The Ace Star Model of Knowledge Transformation lays out five steps a healthcare team member can follow to evaluate evidence-based practices. These steps include discovery of key research studies on the given topic, summary and review of research studies, translating the findings of the qualified studies into practical clinical application, integration of the evidence-based practical applications into clinical practice, and finally evaluation of whether the changes made in the healthcare setting were effective.

If Jenny uses this model to write her research paper, she'll begin with the discovery phase, by reading a variety of research articles on medication errors. She'll then narrow down her topic according to which research studies appear the most translatable into clinical practice and are best supported by evidence.

John Hopkins Nursing Model

The John Hopkins Nursing Evidence-Based Practice Model lays out three steps for nurses to use in implementing evidence-based research into the clinical setting. These steps include identifying a clinical question to answer, finding and evaluating evidence and research studies that pertain to the clinical question, and translating the best evidence-based practices found in the research into healthcare practice.

If Jenny uses this model to write her paper, she'll need to identify an evidence-based practice clinical question regarding medication errors. For example, she might ask if medication errors increase when the number of hours a nurse works per week increases. She would then visit medical databases to find the best available research studies on this topic. Lastly, based on her research findings, she might make a recommendation on how many hours it is safe for a nurse to work a week based on the correlation between medication errors made and hours worked by nurses.

Evidence-Based Practice Hierarchy

Now that Jenny knows how to narrow down her research topic, she needs to identify the strongest research studies to use in her paper.

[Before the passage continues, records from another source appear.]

ELK1
Homo sapiens, Harmonizome dataset Pathway Commons Protein-Protein Interactions

ELK1, member of ETS oncogene family. This gene is a member of the Ets family of transcription factors and of the ternary complex factor (TCF) subfamily. Proteins of the TCF subfamily form a ternary complex by binding to the the serum response factor and the serum response element in the promoter of the c-fos proto-oncogene. The protein encoded by this gene is a nuclear target for the ras-raf-MAPK signaling cascade. This gene produces multiple isoforms by using alternative translational start codons and by alternative splicing. Related pseudogenes have been identified on chromosomes 7 and 14. [provided by RefSeq, Mar 2012] (NCBI Entrez Gene Database, 2002)

Link: http://www.ncbi.nlm.nih.gov/gene/2002
Set type: interacting protein
Association: protein-protein associations from low-throughput or high-throughput protein-protein interaction data
Measurement: association by data aggregation

Genes (55):
APP, BRCA1, CDK6, CEBPB, CREBBP, EGR1, ELAVL1, ELK3, ELK4, EMX1, EP300, EWSR1, FBXO25, FLI1, FOS, GRB10, GRB2, HDAC1, HOXB13, ID1, ID2, ID3, JUN, KLF4, MAD2L2,
MAP2K1, MAP2K3, MAPK1, MAPK10, MAPK11, MAPK12, MAPK13, MAPK14, MAPK15, MAPK3, MAPK6, MAPK7, MAPK8, MAPK9, MOB4, PADI4, PIAS2, PRP4K, PSEN1, RPS6KA3, RPS6KA5, SLC1A2, SNCA, SRF, STARD3NL,
STK16, SUMO1, TAOK2, UBC, UBE2I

To do this, Jenny will use the evidence-based practice hierarchy. The evidence-based practice hierarchy is a pyramid (or scale) that ranks research studies and other types of evidence in order of their validity. The top of the pyramid, which corresponds to the lowest level number, represents the most reliable studies, and the bottom of the pyramid represents the least reliable studies.

The hierarchy is based on the method of conducting a research study. An evidence-based practice method describes how information in the study was collected and how patients were included into the study. One hierarchy exists to evaluate quantitative (or measurable data) studies, and a different hierarchy exists to evaluate qualitative (or descriptive data) studies.